Karya ini diterbitkan atas izin NovelToon Izzmi yuwandira, isi konten hanyalah pandangan pribadi pembuatnya, tidak mewakili NovelToon sendiri
Twenty Six
Ratna sangat bahagia karena sudah diperbolehkan pulang kerumah. Hanum bahagia melihatnya, namun di lain sisi ia merasa sedikit cemas tentang pernikahan nya dengan Wijaya. Apalagi saat ini Wijaya sedang sibuk-sibuknya mengatur tempat, catering dan segala macam bentuk pernak-pernik pernikahan. Ratna terus berbicara dengan July, sedangkan Hanum hanya tersenyum nanar.
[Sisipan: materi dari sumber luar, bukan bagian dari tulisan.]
Gene set: HMOX1
Organism: Homo sapiens
Source: Harmonizome dataset LINCS L1000 CMAP CRISPR Knockout Consensus Signatures
Set type: gene perturbation
Association: gene-gene associations by differential expression of gene A following perturbation of gene B
Measurement: gene expression by L1000 assay
heme oxygenase 1. Heme oxygenase, an essential enzyme in heme catabolism, cleaves heme to form biliverdin, which is subsequently converted to bilirubin by biliverdin reductase, and carbon monoxide, a putative neurotransmitter. Heme oxygenase activity is induced by its substrate heme and by various nonheme substances. Heme oxygenase occurs as 2 isozymes, an inducible heme oxygenase-1 and a constitutive heme oxygenase-2. HMOX1 and HMOX2 belong to the heme oxygenase family. [provided by RefSeq, Jul 2008] (NCBI Entrez Gene Database, 3162)
Link: https://ncbi.nlm.nih.gov/gene/3162

Increased expression (250):
MAP7 DPYSL3 SORL1 ID1 GAPDH CEP57 CCNB1 EPB41L4B THBS4 TMSB15A LGALS1 LTF PROM1 TGFBI FHL1 HMGN4 NME4 SRC THYN1 CD52 TRIM2 GNAS COL6A3 ACD DES
CLDN3 CRYBG1 SSBP2 KIF20A SRPX DHRS3 RPS4Y1 C7 PRKCA SIRT3 ITM2A PPARG OLFM4 SLC5A6 NELL2 TUBA1A ELN SLC25A46 CRYM SOX11 NAE1 PDLIM3 TFRC THAP11 KIF14
ACTG2 FGFR3 BEX3 FCGBP RGS10 AGL CEP68 SNRPB DPT GPR183 POLR2D FAM169A TYRP1 CDKN1B CHAC1 CHKB TMEM38B PTCH1 SPA17 PPP1CB H2AX ATP1A2 NEK2 H1-10 HMG20B
OXCT1 ABHD11 BCLAF1 BCL11B ESD HACD1 HMMR PALLD NUCB1 CUX2 ADORA2B DLK1 PRMT1 LTB KIF23 CDH1 PTOV1 EIF4E SKP2 FNBP1 KPNA3 MSMO1 KLHL23 ZNF274 DLGAP5
COL1A2 ANKRD49 GATA2 FLNA NKX2-2 GINS2 LEPR CDH3 CEACAM5 GOLM1 PFN1 TRAPPC13 PHYH FILIP1L MOCS2 DEGS1 FXYD5 HMGB2 ROCK2 DERA CNN1 STK10 CHD1 NXN TGFB1
S100A10 GPM6A CKAP2 AUTS2 PAK4 HIP1 INSIG1 NUDT11 HYOU1 LGR5 NEBL REEP1 MBNL1 OTULINL RPIA ESRP2 SHCBP1 HNRNPH3 TRIM28 NIP7 UBE2S NKX3-1 NFATC3 MLF1 TAGLN2
FXYD6 ABHD2 LGALS3BP SC5D NR1D2 ABHD10 SEPTIN9 NSL1 NUSAP1 BAX PKIA PPP1R13B THAP12 COL6A1 DHCR7 BIRC5 IDI1 LMO3 PFKL PCCA WLS GNAL ANXA3 CBFB H2AZ2
ZFP36L2 BAMBI LYZ PSMB1 ZNF204P SETMAR TRAPPC4 SORBS3 FAM171A1 LCK POLR2L LBR PPP1R2 PGAP1 NOX1 TSPAN4 ZBTB18 ATP2C2 ECT2 PRELID3B ZNF468 G3BP2 HMGCS1 ACOX2 CIAO2B
FERMT1 GSTM2 ANP32B MSMB PACSIN3 BRINP3 IL7R DCK WWC2 NANS C9orf40 NOSIP LY6H ALDH5A1 SNRPA GDPD5 CDC25C CENPF TTC19 PAK2 ACTC1 ADRA2A SRSF6 SALL2 FBXO11
HMGA1 PAMR1 INPP5A FA2H PSMD7 REG3A ELOVL4 SH3BGRL3 GPA33 NKX2-1 SVIL CCNB2 RAB11FIP2 FBLN5 PBX1 NEDD9 CXADR SCGB1D2 CMC2 SCN3A SNRPG SCGB2A1 ZDHHC7 SHTN1 FABP1

Decreased expression (249):
HMOX1, CASP2, MT1E, CXCR4, MT1X, SERPINB2, CLU, MT1G, SLPI, DNAJA3, IFI27, HSPA2, ADAM10, MT1H, CXCL10, GBP2, KRT17, GLUL, MAFB, TNFAIP6, IL1RN, FXYD3, AKR1B10, VCAM1, TCN1,
CHI3L1, PI3, S100A9, MT1F, CRYAB, SOD2, NEAT1, AKAP12, CXCL11, KRT6A, KRT14, CA2, PLTP, IDO1, BST2, CXCL14, RNASE2, RARRES1, SFN, CA12, CCDC92, CCL4, AZU1, AIM2, PIEZO2,
F13A1, MT1HL1, CSTA, NRCAM, ADM, CYBB, KAZN, IFI44L, KRT23, ZEB2, IFI6, CCN3, KRT6B, ALOX5, S100A8, SERPINB9, CD163, DEFB1, FCGR3B, TMEM45A, GATM, FCGR2A, SLC30A1, CLEC2B, HAL,
NPY1R, CSF3R, ABHD4, TMEM164, SLC7A8, DEPP1, PNMA2, CXCL8, KRT16, TMEM140, ADIRF, GBP1, YBX3, KLK10, HOMER3, CCL20, MAST4, LYST, SERPINB5, SNAI2, GLA, CD55, TNFAIP2, NEFM, TBX2,
CALCA, JUP, PFKFB3, GJA1, VAV3, NAMPT, KLHL9, TNFSF4, NOTCH2NLA, TGM1, AKR1C3, MFSD1, KLHL21, CTSA, S100A2, ADAMTS5, MX2, GAB2, BCL2L2, DUSP5, SPRR2B, SLC2A5, ASPH, HSPA6, MT2A,
BTG1, FGFR1, PDGFD, MNDA, TLR2, RND3, PDZK1IP1, SCPEP1, EHD3, AKR1C1, TENT5A, LIMK2, DNAJB2, THBD, PLXND1, RRAGD, COMT, ELANE, GULP1, PLSCR4, PLXNC1, SLC16A1, SIRPA, BTK, TBXA2R,
MAGEA3, APOL1, SERPINB4, CFD, GRB10, AHNAK, GPR137B, LMO2, IGF1R, CD93, MT1M, PLAT, C1QB, CLTB, EBLN2, PLS3, MUC1, MFAP3L, OGT, STX3, GBE1, TFPI, GOLT1B, NFKBIA, SUSD6,
SERPINA1, ZBED2, PRTN3, OPN3, ZNF512B, CXCL5, FOSL2, GZMA, HPSE, CNN3, SLC7A1, AKR1B1, WT1, HOXC6, PITX3, CSNK1E, IRAG2, IGFBP5, SLC24A3, CSRP3, RALB, SERPING1, MAFG, TUBB6, BCL2L13,
GCLM, BCL2A1, FPR1, EIF5, IKZF1, SLC31A2, MS4A4A, MDM2, C1orf54, KHDRBS3, TRAM1, CXCL2, TSPO, TMPRSS4, APOBEC3G, IRS2, SLC7A7, EGR3, EXOSC4, SPOCK1, LOX, TM2D1, HSPA1A, TCIM, PLEK,
ENPEP, ITGB3, CRISP3, KLK7, NUPR1, ATP6V1C1, TGM3, CXCL9, PPP1R3C, DSG3, PRDX4, ENTPD1, ALDH3B2, CADM1, FADS3, LIF, STC2, HOXB2, PPL, SIK1, FGF1, RRAGC, XAF1, SLC2A6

Ia sangat berharap semoga hari ini Wijaya tidak mengunjungi rumahnya.
"Kamu kenapa kok diam saja dari tadi Hanum?" Tanya Ratna.
"Nggak kok buk, Hanum nggak apa-apa"
"Kamu lagi ada masalah nak? Sekolah kamu gimana?" Tanya Ratna.
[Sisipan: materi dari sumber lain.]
Set: CPC002 PC3 24H-pd 160170-10.0
Species: Homo sapiens
Database: Enrichr library LINCS L1000 Chem Pert
Set type: genes differentially expressed after treatment with a drug or compound
Resource: https://clue.io/

Up-regulated or higher (25):
BNC2, CASKIN2, EP300, PSMG1, CAPRIN1, ITGB3, ATXN7L1, IPO7, APOF, MAP2K4, CD93, PMPCA, TLE6, CACNA1I, ATP9A, PTK2B, BCL11A, CCND2, ABCC3, CD81, GOLGB1, RETREG2, NR2F6, ANKRD12, CLN3

Down-regulated or lower (15):
NPR1 CDC20 GAPDH GTPBP8 SOS2 CPSF7 SLC5A6 ITSN1 CAD PPP1R7 PHC1 CCND1 KCND3 ITPR1 SKP1
Organism: Homo sapiens
Source: Harmonizome dataset Carcinogenome Chemical Perturbation Carcinogenicity Signatures
Set type: small molecule perturbation
Association: gene-small molecule perturbation associations by differential expression of gene following small molecule perturbation
Measurement: gene expression by L1000 assay

Increased expression (16):
NUDT9 LCN2 ABCC5 SSBP2 MTERF3 POLG2 IKBKE KCNK1 CEBPZ PIGB NPDC1 PLA2G12A PPWD1 EPHA3 PAF1 CYCS

Decreased expression (22):
IARS2, LDHD, OXA1L, GOLT1B, PCNA, NUP85, DHRS7, GNAS, ST6GALNAC2, MAPK13, FBXO7, SLC35F2, ZNF586, MAP7, TLR4, PCK2, NAT9, SLC5A7, ID2, TMEM94, DIAPH1, AKAP11

Gene set: CRCGN013_HEPG2_24H:N05
chlorobenzene 2.48 um perturbation at 24 h in HEPG2 (Carcinogenome)
CPC013 HEPG2 6H-BRD-K05520923-10.0
Homo sapiens, Enrichr library LINCS L1000 Chem Pert

Set type: genes differentially expressed after treatment with a drug or compound
Resource: https://clue.io/

Up-regulated or higher (47):
DPT, ITSN1, NUP62, DSG2, CGGBP1, ANAPC5, DHRS12, LINC00472, RPIA, ERAP1, CCDC81, CD40, NPM1, ARFGEF1, NPY4R, ATF7IP2, GREM2, C5, ARID1A, AOX1, CLPP, AGL, BNC2, EPHA3, DMAC2,
LSM14A, APC2, GJD2, C2CD5, PTMA, KCNQ1, HFE, TGM2, FZD7, CBLL1, ADH5, COCH, GAS8-AS1, CLPX, GBE1, MARS1, EPB41L1, ZNF821, KCNF1, BTBD3, ACRV1, ITGA2

Down-regulated or lower (42):
CUL4B, BLK, RAI14, CAPG, ATP5MJ, RAB3GAP1, INF2, PTPN21, AOX1, COPZ2, CCL5, CD4, AHCYL2, IL6ST, CEP85, TCERG1, C2, TDRD3, EML3, ACSL5, HFE, HTR5A, FAM120A, CHD7, H2AC16,
PIGB, CCL18, PWP1, CARMIL1, ATP2A3, ADAM17, DNAJC4, CYP4A11, CENPC, CD3G, PTPRK, ENDOU, TF, AUP1, BLM, FAM131B, MYO1F
Organism: Homo sapiens
Source: Harmonizome dataset NIBR DRUG-seq U2OS MoA Box Gene Expression Profiles
Set type: drug perturbation
Association: gene-drug perturbation associations by differential expression of gene following drug perturbation
Measurement: gene expression by RNA-seq

Decreased expression (2):
- SOX4 (SRY-box transcription factor 4)
- SLC25A3 (solute carrier family 25 member 3)

Gene set: BB-73-OX38_0.01uM
Dose=0.01uM, R-1663, Known FactorXa inhibitor targeting F10 (Novartis, 24849206)
Link: https://pubchem.ncbi.nlm.nih.gov/compound/24849206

"Semuanya lancar dan baik-baik aja buk, ibuk nggak usah cemas dan khawatir"
"Alhamdulillah kalau begitu... Ibuk seneng banget denger nya..."
Hanum menunduk, tidak tahu harus berbicara apalagi. July sangat mengerti akan perasaan Hanum, ia hanya mengelus bahu Hanum seolah memberikan isyarat semua akan baik-baik saja.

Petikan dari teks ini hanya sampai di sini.